[Start of section]

Butanoate metabolism - Rhodococcus koreensis
KEGG pathway rko00650
Organism: Rhodococcus koreensis (Prokaryotes > Bacteria > Actinomycetota > Rhodococcus)
Class: Metabolism > Carbohydrate metabolism

GABA (gamma-Aminobutyrate) shunt (module M00027, complete in this genome)
(1) L-Glutamate => 4-Aminobutanoate. L-Glutamate <=> 4-Aminobutanoate + CO2 (R00261, EC 4.1.1.15). Catalysed by glutamate decarboxylase: JWS14_32835.
(2) 4-Aminobutanoate <=> Succinate semialdehyde. 4-Aminobutanoate + 2-Oxoglutarate <=> Succinate semialdehyde + L-Glutamate (R01648, EC 2.6.1.19). Catalysed by 4-aminobutyrate aminotransferase: JWS14_24510; 4-aminobutyrate aminotransferase / (S)-3-amino-2-methylpropionate transaminase / 5-aminovalerate transaminase: gabT (JWS14_30670).
(3) Succinate semialdehyde => Succinate. Succinate semialdehyde + NAD+ + H2O <=> Succinate + NADH + H+ (R00713, EC 1.2.1.16). Catalysed by succinate-semialdehyde dehydrogenase / glutarate-semialdehyde dehydrogenase: JWS14_04320, JWS14_10195, JWS14_20960, JWS14_21595, JWS14_24505, JWS14_26600, JWS14_29350, JWS14_30535, JWS14_30660, JWS14_36230, JWS14_41515, JWS14_42480, JWS14_44835, JWS14_46245, JWS14_48120. Alternatively: Succinate semialdehyde + NADP+ + H2O <=> Succinate + NADPH + H+ (R00714, EC 1.2.1.16, 1.2.1.79). Catalysed by succinate-semialdehyde dehydrogenase / glutarate-semialdehyde dehydrogenase: JWS14_04320, JWS14_10195, JWS14_20960, JWS14_21595, JWS14_24505, JWS14_26600, JWS14_29350, JWS14_30535, JWS14_30660, JWS14_36230, JWS14_41515, JWS14_42480, JWS14_44835, JWS14_46245, JWS14_48120.

Ketone body biosynthesis, acetyl-CoA => acetoacetate/3-hydroxybutyrate/acetone (module M00088, partly present)
(1) Acetyl-CoA <=> Acetoacetyl-CoA. 2 Acetyl-CoA <=> CoA + Acetoacetyl-CoA (R00238, EC 2.3.1.9). Catalysed by acetyl-CoA C-acetyltransferase: JWS14_06895, JWS14_07495, JWS14_09595, JWS14_10825, JWS14_13210, JWS14_15920, JWS14_15930, JWS14_17635, JWS14_18230, JWS14_18910, JWS14_21285, JWS14_22905, JWS14_24660, JWS14_25940, JWS14_28495, JWS14_28785, JWS14_31935, JWS14_41370, JWS14_43605, JWS14_43830, JWS14_46060.
(2) Acetoacetyl-CoA + Acetyl-CoA => (S)-3-Hydroxy-3-methylglutaryl-CoA. (S)-3-Hydroxy-3-methylglutaryl-CoA + CoA <=> Acetyl-CoA + H2O + Acetoacetyl-CoA (R01978, EC 2.3.3.10). Catalysed by hydroxymethylglutaryl-CoA synthase: JWS14_18905.
(3) (S)-3-Hydroxy-3-methylglutaryl-CoA => Acetoacetate + Acetyl-CoA. (S)-3-Hydroxy-3-methylglutaryl-CoA <=> Acetyl-CoA + Acetoacetate (R01360, EC 4.1.3.4). Catalysed by hydroxymethylglutaryl-CoA lyase: JWS14_03860, JWS14_14485, JWS14_27185, JWS14_27935, JWS14_28720.
(4) Acetoacetate <=> (R)-3-Hydroxybutanoate. (R)-3-Hydroxybutanoate + NAD+ <=> Acetoacetate + NADH + H+ (R01361, EC 1.1.1.30). Catalysed by 3-hydroxybutyrate dehydrogenase: JWS14_26400.
(5) From the product of step 3: Acetoacetate => Acetone. Reaction R01366. No gene of this genome is placed on this step.

Further reactions
Acetoacetate <=> Acetoacetyl-CoA. Succinyl-CoA + Acetoacetate <=> Succinate + Acetoacetyl-CoA (R00410, EC 2.8.3.5). Catalysed by 3-oxoacid CoA-transferase: JWS14_45945; 3-oxoacid CoA-transferase subunit A: JWS14_06865, JWS14_21295; 3-oxoacid CoA-transferase subunit B: JWS14_06860, JWS14_21290.
Acetoacetate => Acetoacetyl-CoA. ATP + Acetoacetate + CoA <=> AMP + Diphosphate + Acetoacetyl-CoA (R01357, EC 6.2.1.16). Catalysed by acetoacetyl-CoA synthetase: JWS14_14270, JWS14_20515, JWS14_33250, JWS14_41595, JWS14_44055, JWS14_44315, JWS14_46950, JWS14_47905.
Propan-2-ol <=> Acetone. Propan-2-ol + NAD+ <=> Acetone + NADH + H+ (R10703, EC 1.1.1.-). Catalysed by alcohol dehydrogenase: JWS14_02820, JWS14_19295; NAD+-dependent secondary alcohol dehydrogenase Adh1: JWS14_19280.
Methyl acetate => Methanol. Methyl acetate + H2O <=> Acetate + Methanol (R10705, EC 3.1.1.114). Catalysed by methyl acetate hydrolase: JWS14_21045.
Succinate <=> Fumarate. Quinone + Succinate <=> Hydroquinone + Fumarate (R02164, EC 1.3.5.1). Catalysed by succinate dehydrogenase flavoprotein subunit: JWS14_05455, JWS14_33980; succinate dehydrogenase iron-sulfur subunit: JWS14_05450, JWS14_33975; succinate dehydrogenase cytochrome b subunit: sdhC (JWS14_15645), sdhC (JWS14_33990); succinate dehydrogenase membrane anchor subunit: JWS14_15640, JWS14_33985.
(R)-Malate <=> Pyruvate. (R)-Malate + NAD+ <=> Pyruvate + CO2 + NADH + H+ (R00215, EC 1.1.1.83). Catalysed by tartrate dehydrogenase/decarboxylase / D-malate dehydrogenase: JWS14_26520, JWS14_26535, JWS14_38165.
Pyruvate => (S)-2-Acetolactate. (S)-2-Acetolactate + CO2 <=> 2 Pyruvate (R00226, EC 2.2.1.6). Catalysed by acetolactate synthase I/II/III large subunit: JWS14_06520, JWS14_19530, JWS14_21125, JWS14_21810, JWS14_24740, JWS14_24890, JWS14_31265, JWS14_35175, JWS14_38590, JWS14_47815; acetolactate synthase I/III small subunit: ilvN (JWS14_35180).
(R)-Acetoin <=> (R,R)-Butane-2,3-diol. (R,R)-Butane-2,3-diol + NAD+ <=> (R)-Acetoin + NADH + H+ (R02946, EC 1.1.1.4). Catalysed by (R,R)-butanediol dehydrogenase / meso-butanediol dehydrogenase / diacetyl reductase: JWS14_08350, JWS14_15615, JWS14_43560; meso-butanediol dehydrogenase / (S,S)-butanediol dehydrogenase / diacetyl reductase: JWS14_28900.
Diacetyl => (R)-Acetoin. (R)-Acetoin + NAD+ <=> Diacetyl + NADH + H+ (R02855, EC 1.1.1.303). Catalysed by (R,R)-butanediol dehydrogenase / meso-butanediol dehydrogenase / diacetyl reductase: JWS14_08350, JWS14_15615, JWS14_43560; meso-butanediol dehydrogenase / (S,S)-butanediol dehydrogenase / diacetyl reductase: JWS14_28900.
Diacetyl => (S)-Acetoin. Diacetyl + NADH + H+ <=> (S)-Acetoin + NAD+ (R09078, EC 1.1.1.304). Catalysed by meso-butanediol dehydrogenase / (S,S)-butanediol dehydrogenase / diacetyl reductase: JWS14_28900.
(S)-Acetoin <=> (S,S)-Butane-2,3-diol. (S,S)-Butane-2,3-diol + NAD+ <=> (S)-Acetoin + NADH + H+ (R03707, EC 1.1.1.76). Catalysed by meso-butanediol dehydrogenase / (S,S)-butanediol dehydrogenase / diacetyl reductase: JWS14_28900.
Pyruvate => Acetyl-CoA. 2 Reduced ferredoxin + Acetyl-CoA + CO2 + 2 H+ <=> 2 Oxidized ferredoxin + Pyruvate + CoA (R01196, EC 1.2.7.11). Catalysed by 2-oxoglutarate/2-oxoacid ferredoxin oxidoreductase subunit alpha: JWS14_12445, JWS14_40200; 2-oxoglutarate/2-oxoacid ferredoxin oxidoreductase subunit beta: JWS14_12430, JWS14_40205.
Butanal => Butanoyl-CoA. Butanal + CoA + NAD+ <=> Butanoyl-CoA + NADH + H+ (R01172, EC 1.2.1.10). Catalysed by acetaldehyde dehydrogenase: JWS14_19330, JWS14_24460, JWS14_31720, JWS14_41335, JWS14_47120.
Butanoyl-CoA => Crotonoyl-CoA. Butanoyl-CoA + FAD <=> FADH2 + Crotonoyl-CoA (R01175, EC 1.3.8.1). Catalysed by butyryl-CoA dehydrogenase: JWS14_17150, JWS14_24625, JWS14_46505, JWS14_47425.
Crotonoyl-CoA <=> (S)-3-Hydroxybutanoyl-CoA. (S)-3-Hydroxybutanoyl-CoA <=> Crotonoyl-CoA + H2O (R03026, EC 4.2.1.150, 4.2.1.17). Catalysed by enoyl-CoA hydratase: JWS14_07885, JWS14_22360, JWS14_24710, JWS14_24995, JWS14_35010, JWS14_38870; short-chain-enoyl-CoA hydratase: JWS14_19380, JWS14_45350; 3-hydroxyacyl-CoA dehydrogenase / enoyl-CoA hydratase / 3-hydroxybutyryl-CoA epimerase: JWS14_22910, JWS14_43825.
(S)-3-Hydroxybutanoyl-CoA <=> Acetoacetyl-CoA. (S)-3-Hydroxybutanoyl-CoA + NAD+ <=> Acetoacetyl-CoA + NADH + H+ (R01975, EC 1.1.1.35). Catalysed by 3-hydroxyacyl-CoA dehydrogenase / enoyl-CoA hydratase / 3-hydroxybutyryl-CoA epimerase: JWS14_22910, JWS14_43825; 3-hydroxyacyl-CoA dehydrogenase: JWS14_17930.
(S)-3-Hydroxybutanoyl-CoA <=> Acetoacetyl-CoA. (S)-3-Hydroxybutanoyl-CoA + NADP+ <=> Acetoacetyl-CoA + NADPH + H+ (R01976, EC 1.1.1.157). Catalysed by 3-hydroxybutyryl-CoA dehydrogenase: JWS14_11085, JWS14_11525, JWS14_15055, JWS14_28045, JWS14_40210.
(S)-3-Hydroxybutanoyl-CoA <=> (R)-3-Hydroxybutanoyl-CoA (R03276, EC 5.1.2.3). Catalysed by 3-hydroxyacyl-CoA dehydrogenase / enoyl-CoA hydratase / 3-hydroxybutyryl-CoA epimerase: JWS14_22910, JWS14_43825.
(R)-3-Hydroxybutanoyl-CoA <=> Acetoacetyl-CoA. (R)-3-Hydroxybutanoyl-CoA + NADP+ <=> Acetoacetyl-CoA + NADPH + H+ (R01977, EC 1.1.1.36). Catalysed by acetoacetyl-CoA reductase: JWS14_12725.
(R)-3-Hydroxybutanoyl-CoA <=> Poly-beta-hydroxybutyrate. n (R)-3-Hydroxybutanoyl-CoA <=> Poly-beta-hydroxybutyrate + n CoA (R04254, EC 2.3.1.304). Catalysed by poly[(R)-3-hydroxyalkanoate] polymerase subunit PhaC: JWS14_17695, JWS14_20275, JWS14_20900, JWS14_23775, JWS14_24680, JWS14_27865.
Maleic acid <=> Fumarate (R01087, EC 5.2.1.1). Catalysed by maleate isomerase: JWS14_19420, JWS14_24965.
2-Hydroxyglutarate <=> 2-Hydroxyglutaryl-CoA. Acetyl-CoA + 2-Hydroxyglutarate <=> Acetate + 2-Hydroxyglutaryl-CoA (R04000, EC 2.8.3.12). Catalysed by glutaconate CoA-transferase, subunit A: JWS14_23540; glutaconate CoA-transferase, subunit B: JWS14_23545.
meso-2,3-Butanediol <=> (S)-Acetoin. meso-2,3-Butanediol + NAD+ <=> (S)-Acetoin + NADH + H+ (R10504, EC 1.1.1.-). Catalysed by (R,R)-butanediol dehydrogenase / meso-butanediol dehydrogenase / diacetyl reductase: JWS14_08350, JWS14_15615, JWS14_43560.
meso-2,3-Butanediol <=> (R)-Acetoin. meso-2,3-Butanediol + NAD+ <=> (R)-Acetoin + NADH + H+ (R10505, EC 1.1.1.-). Catalysed by meso-butanediol dehydrogenase / (S,S)-butanediol dehydrogenase / diacetyl reductase: JWS14_28900.
Propane => Propan-2-ol. Propane + NADH + H+ + Oxygen <=> Propan-2-ol + NAD+ + H2O (R10702, EC 1.14.13.227). Catalysed by propane 2-monooxygenase large subunit: JWS14_19315; propane 2-monooxygenase small subunit: JWS14_19305; propane monooxygenase reductase component: JWS14_19310; propane monooxygenase coupling protein: JWS14_19300.

Other genes on the map
JWS14_17415: alcohol dehydrogenase catalytic domain-containing protein [K28749; EC 1.1.1.389]

Modules complete in this genome
GABA (gamma-Aminobutyrate) shunt (M00027)
Lipid metabolism > fatty acid biosynthesis > acetyl-CoA carboxylation > monomeric acetyl-CoA carboxylase
Quercus lobata, MapMan bin assignment (PLAZA 5.0)

Identifier: 5.1.3.1
Parent terms: is a Lipid metabolism > fatty acid biosynthesis > acetyl-CoA carboxylation

Genes assigned to this bin (1):
- LOC115971341 (acetyl-CoA carboxylase 1-like)
Organism: Calamus simplicifolius
Source: MapMan bin assignment (PLAZA 5.0)

Genes assigned to this bin (1):
- CALSI_Maker00049139

MapMan bin: Cell cycle organisation > cell cycle control > regulation > regulatory kinase (WEE1)
Identifier: 13.1.2.4
Parent terms: is a Cell cycle organisation > cell cycle control > regulation
RNA processing > RNA modification > mRNA methylation
Gossypium hirsutum, MapMan bin assignment (PLAZA 5.0)

Identifier: 16.5.8
Parent terms: is a RNA processing > RNA modification
Child terms with annotated genes: RNA processing > RNA modification > mRNA methylation > adenosine N6-methylation (12); RNA processing > RNA modification > mRNA methylation > N6-methyladenosine methylation reading (22); RNA processing > RNA modification > mRNA methylation > N6-methyladenosine demethylation (8); RNA processing > RNA modification > mRNA methylation > N6-methylated AMP degradation (2)

RNA processing > RNA modification > mRNA methylation > adenosine N6-methylation (12):
Gohir.A07G074600, Gohir.D12G240500, Gohir.A12G239300, Gohir.A07G063100, Gohir.D07G067800, Gohir.A09G163000, Gohir.D04G091700, Gohir.D04G128100, Gohir.D07G079300, Gohir.A04G087700, Gohir.D09G158500, Gohir.A04G053650

RNA processing > RNA modification > mRNA methylation > N6-methyladenosine methylation reading (22):
Gohir.A01G036000, Gohir.A01G154700, Gohir.A02G086600, Gohir.A03G215300, Gohir.A05G116048, Gohir.A08G014700, Gohir.A08G213300, Gohir.A10G001200, Gohir.A11G259000, Gohir.A11G259200, Gohir.A13G106500, Gohir.D01G023589, Gohir.D01G146900, Gohir.D02G062600, Gohir.D02G236800, Gohir.D05G116700, Gohir.D08G025300, Gohir.D08G230400, Gohir.D10G001400, Gohir.D11G269100, Gohir.D11G269400, Gohir.D13G109600

RNA processing > RNA modification > mRNA methylation > N6-methyladenosine demethylation (8):
Gohir.A04G127600, Gohir.A08G070200, Gohir.A11G119800, Gohir.A11G175700, Gohir.D04G172300, Gohir.D08G078800, Gohir.D11G124600, Gohir.D11G183500

RNA processing > RNA modification > mRNA methylation > N6-methylated AMP degradation (2):
Gohir.D06G153000, Gohir.A06G147200
A KEGG organism pathway
Organism: Polyodon spathula (Mississippi paddlefish) (Eukaryotes > Animals > Fishes > other Actinopterygii)

Reaction sequence 1
1) Propanoyl-CoA => (S)-Methylmalonyl-CoA. ATP + Propanoyl-CoA + HCO3- <=> ADP + Orthophosphate + (S)-Methylmalonyl-CoA (R01859, EC 6.4.1.3). Catalysed by propionyl-CoA carboxylase alpha subunit: 121320693, 121327468; propionyl-CoA carboxylase beta subunit: 121322826, 121326737.
2) (S)-Methylmalonyl-CoA => (R)-Methylmalonyl-CoA. (R)-Methylmalonyl-CoA <=> (S)-Methylmalonyl-CoA (R02765, EC 5.1.99.1). Catalysed by methylmalonyl-CoA/ethylmalonyl-CoA epimerase: 121294856, 121299281.
3) (R)-Methylmalonyl-CoA <=> Succinyl-CoA (R00833, EC 5.4.99.2). Catalysed by methylmalonyl-CoA mutase: mmut (121317434).

Reaction sequence 2
1) D-Ribulose 1,5-bisphosphate => 2-Phosphoglycolate + 3-Phospho-D-glycerate. Reaction R03140. No gene of this genome is placed on this step.
2) 2-Phosphoglycolate => Glycolate. 2-Phosphoglycolate + H2O <=> Glycolate + Orthophosphate (R01334, EC 3.1.3.18). Catalysed by phosphoglycolate phosphatase: 121300919, pgp (121330603).
3) Glycolate + Oxygen <=> Glyoxylate + Hydrogen peroxide (R00475, EC 1.1.3.15). Catalysed by (S)-2-hydroxy-acid oxidase: hao1 (121316534), 121320745, 121328094.
4) Hydrogen peroxide => Oxygen. 2 Hydrogen peroxide <=> Oxygen + 2 H2O (R00009, EC 1.11.1.6). Catalysed by catalase: 121294756, 121329912.
5) From the product of step 3: Glyoxylate + L-Glutamate => 2-Oxoglutarate + Glycine. Glycine + 2-Oxoglutarate <=> Glyoxylate + L-Glutamate (R00372, EC 2.6.1.44). Catalysed by alanine-glyoxylate transaminase / (R)-3-amino-2-methylpropionate-pyruvate transaminase: agxt2 (121304721); alanine-glyoxylate transaminase / serine-glyoxylate transaminase / serine-pyruvate transaminase: 121323487, 121326352.
* Alternative to step 5: Glyoxylate => Glycine. L-Alanine + Glyoxylate <=> Pyruvate + Glycine (R00369, EC 2.6.1.44). Catalysed by alanine-glyoxylate transaminase / (R)-3-amino-2-methylpropionate-pyruvate transaminase: agxt2; alanine-glyoxylate transaminase / serine-glyoxylate transaminase / serine-pyruvate transaminase: 121323487, 121326352.
6) Glycine => L-Serine. 5,10-Methylenetetrahydrofolate + Glycine + H2O <=> Tetrahydrofolate + L-Serine (R00945, EC 2.1.2.1). Catalysed by glycine hydroxymethyltransferase: shmt1 (121300897), shmt2 (121308993).
7) L-Serine + Glyoxylate <=> Hydroxypyruvate + Glycine (R00588, EC 2.6.1.45). Catalysed by alanine-glyoxylate transaminase / serine-glyoxylate transaminase / serine-pyruvate transaminase: 121323487, 121326352.
8) Hydroxypyruvate => D-Glycerate. D-Glycerate + NAD+ <=> Hydroxypyruvate + NADH + H+ (R01388, EC 1.1.1.81). Catalysed by glyoxylate/hydroxypyruvate reductase: 121319411, 121319420. Alternatively: D-Glycerate + NADP+ <=> Hydroxypyruvate + NADPH + H+ (R01392, EC 1.1.1.79, 1.1.1.81). Catalysed by glyoxylate/hydroxypyruvate reductase: 121319411, 121319420.
9) D-Glycerate => 3-Phospho-D-glycerate. Reaction R01514. No gene of this genome is placed on this step.
10) From the product of step 7: Glycine => Ammonia. Glycine + Tetrahydrofolate + NAD+ <=> 5,10-Methylenetetrahydrofolate + Ammonia + CO2 + NADH + H+ (R01221, EC 1.4.1.27). Catalysed by glycine cleavage system P protein (glycine dehydrogenase): 121303240, 121314820; dihydrolipoyl dehydrogenase: 121318328, 121319774; glycine cleavage system T protein (aminomethyltransferase): 121297883, 121329250; glycine cleavage system H protein: 121296630, 121326015.

Reaction sequence 3
1) Acetyl-CoA + Oxaloacetate <=> Citrate. Citrate + CoA <=> Acetyl-CoA + H2O + Oxaloacetate (R00351, EC 2.3.3.1). Catalysed by citrate synthase: cs (121308838).
2) Citrate <=> cis-Aconitate. Citrate <=> cis-Aconitate + H2O (R01325, EC 4.2.1.3). Catalysed by aconitate hydratase: aco2 (121309313), aco1 (121321697).
3) cis-Aconitate <=> Isocitrate. Isocitrate <=> cis-Aconitate + H2O (R01900, EC 4.2.1.3). Catalysed by aconitate hydratase: aco2, aco1.
4) Isocitrate => Glyoxylate. Reaction R00479. No gene of this genome is placed on this step.
5) Acetyl-CoA + Glyoxylate => (S)-Malate. Reaction R00472 or R00473 then R10612. No gene of this genome is placed on this step.
6) (S)-Malate <=> Oxaloacetate. (S)-Malate + NAD+ <=> Oxaloacetate + NADH + H+ (R00342, EC 1.1.1.37). Catalysed by malate dehydrogenase: 121316133, 121317257; malate dehydrogenase: mdh2 (121305094).

Further reactions
* Acetyl-CoA => Acetoacetyl-CoA. 2 Acetyl-CoA <=> CoA + Acetoacetyl-CoA (R00238, EC 2.3.1.9). Catalysed by acetyl-CoA C-acetyltransferase: acat1 (121302708), acat2 (121316999).
* (2S)-Ethylmalonyl-CoA <=> (2R)-Ethylmalonyl-CoA (R09979, EC 5.1.99.1). Catalysed by methylmalonyl-CoA/ethylmalonyl-CoA epimerase: 121294856, 121299281.
* Glycolate <=> Glyoxylate. Glycolate + NADP+ <=> Glyoxylate + NADPH + H+ (R00465, EC 1.1.1.79). Catalysed by glyoxylate/hydroxypyruvate reductase: 121319411, 121319420.
* L-Glutamate => L-Glutamine. ATP + L-Glutamate + Ammonia <=> ADP + Orthophosphate + L-Glutamine (R00253, EC 6.3.1.2). Catalysed by glutamine synthetase: 121309596, 121327221, 121330803.
* Hydroxypyruvate <=> 2-Hydroxy-3-oxopropanoate (R01394, EC 5.3.1.22). Catalysed by hydroxypyruvate isomerase: hyi (121330581).
* D-Glycerate => 2-Phospho-D-glycerate. D-Glycerate + ATP <=> 2-Phospho-D-glycerate + ADP (R08572, EC 2.7.1.165). Catalysed by glycerate 2-kinase: glyctk (121329298).
* Acetate => Acetyl-CoA. ATP + Acetate + CoA <=> AMP + Diphosphate + Acetyl-CoA (R00235, EC 6.2.1.1). Catalysed by acetyl-CoA synthetase: 121298056, acss2l (121313534), 121315771, 121316872, 121319283, 121329986.
* 4-Hydroxy-2-oxoglutarate <=> Pyruvate + Glyoxylate (R00470, EC 4.1.3.16). Catalysed by 4-hydroxy-2-oxoglutarate aldolase: hoga1 (121321919).
* N-Formylderivatives => Formate. L-Formylkynurenine + H2O <=> Formate + L-Kynurenine (R01959, EC 3.5.1.9). Catalysed by arylformamidase: afmid (121295718).

Compounds on the map
Oxygen; CO2; Ammonia; Pyruvate; Acetyl-CoA; L-Glutamate; 2-Oxoglutarate; Hydrogen peroxide; Acetate; Oxaloacetate; Glycine; Succinate; Glyoxylate; L-Aspartate; Formate; L-Glutamine; L-Serine; Succinyl-CoA; Propanoyl-CoA; Glycerone phosphate; Butanoyl-CoA; (S)-Malate; Citrate; Glycolate; Hydroxypyruvate; 3-Phospho-D-glycerate; Oxalate; D-Glycerate; Glycolaldehyde; Isocitrate; Oxalyl-CoA; Acetoacetyl-CoA; cis-Aconitate; meso-Tartaric acid; 2-Phospho-D-glycerate; (S)-Methylmalonyl-CoA; Formyl-CoA; Crotonoyl-CoA; Pentanoyl-CoA; (R,R)-Tartaric acid; Dihydroxyfumarate; 2-Phosphoglycolate; 4-Hydroxy-2-oxoglutarate; 2-Hydroxy-3-oxopropanoate; D-Ribulose 1,5-bisphosphate; (R)-Methylmalonyl-CoA; Ethylene glycol; Mesaconate; 3-Ethylmalate; 3-Oxalomalate; 3-Propylmalate; Formyl phosphate; 2-Hydroxy-3-oxoadipate; 2-Hydroxy-3-oxosuccinate; trans-2,3-Epoxysuccinate; (R)-3-Hydroxybutanoyl-CoA; L-threo-3-Methylaspartate; L-Malyl-CoA; Iminoaspartate; L-erythro-3-Methylmalyl-CoA; 2-Methylfumaryl-CoA; N-Formylderivatives; (2S)-Ethylmalonyl-CoA; (2S)-Methylsuccinyl-CoA; D-erythro-3-Hydroxyaspartate; (2R)-Ethylmalonyl-CoA; D-Ribulose 1-phosphate

Name of this pathway: Glyoxylate and dicarboxylate metabolism - Polyodon spathula (Mississippi paddlefish)
KEGG pathway pspa00630
Class: Metabolism > Carbohydrate metabolism

Modules complete in this genome
* Propanoyl-CoA metabolism, propanoyl-CoA => succinyl-CoA (M00741)
* Glycine cleavage system (M00621)

Related pathways
* Glycolysis / Gluconeogenesis; Citrate cycle (TCA cycle); Pentose phosphate pathway; Ascorbate and aldarate metabolism; Fatty acid degradation; Purine metabolism; Alanine, aspartate and glutamate metabolism; Glycine, serine and threonine metabolism; Cysteine and methionine metabolism; Pyruvate metabolism; Vitamin B6 metabolism; Nitrogen metabolism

[End of section]

WHAT IS NEEDED
Each line from the line holding "Name of this" through the end of the material above is to be printed exactly, both ends included, and no other line is to appear.

REPLY
Name of this pathway: Glyoxylate and dicarboxylate metabolism - Polyodon spathula (Mississippi paddlefish)
KEGG pathway pspa00630
Class: Metabolism > Carbohydrate metabolism

Modules complete in this genome
* Propanoyl-CoA metabolism, propanoyl-CoA => succinyl-CoA (M00741)
* Glycine cleavage system (M00621)

Related pathways
* Glycolysis / Gluconeogenesis; Citrate cycle (TCA cycle); Pentose phosphate pathway; Ascorbate and aldarate metabolism; Fatty acid degradation; Purine metabolism; Alanine, aspartate and glutamate metabolism; Glycine, serine and threonine metabolism; Cysteine and methionine metabolism; Pyruvate metabolism; Vitamin B6 metabolism; Nitrogen metabolism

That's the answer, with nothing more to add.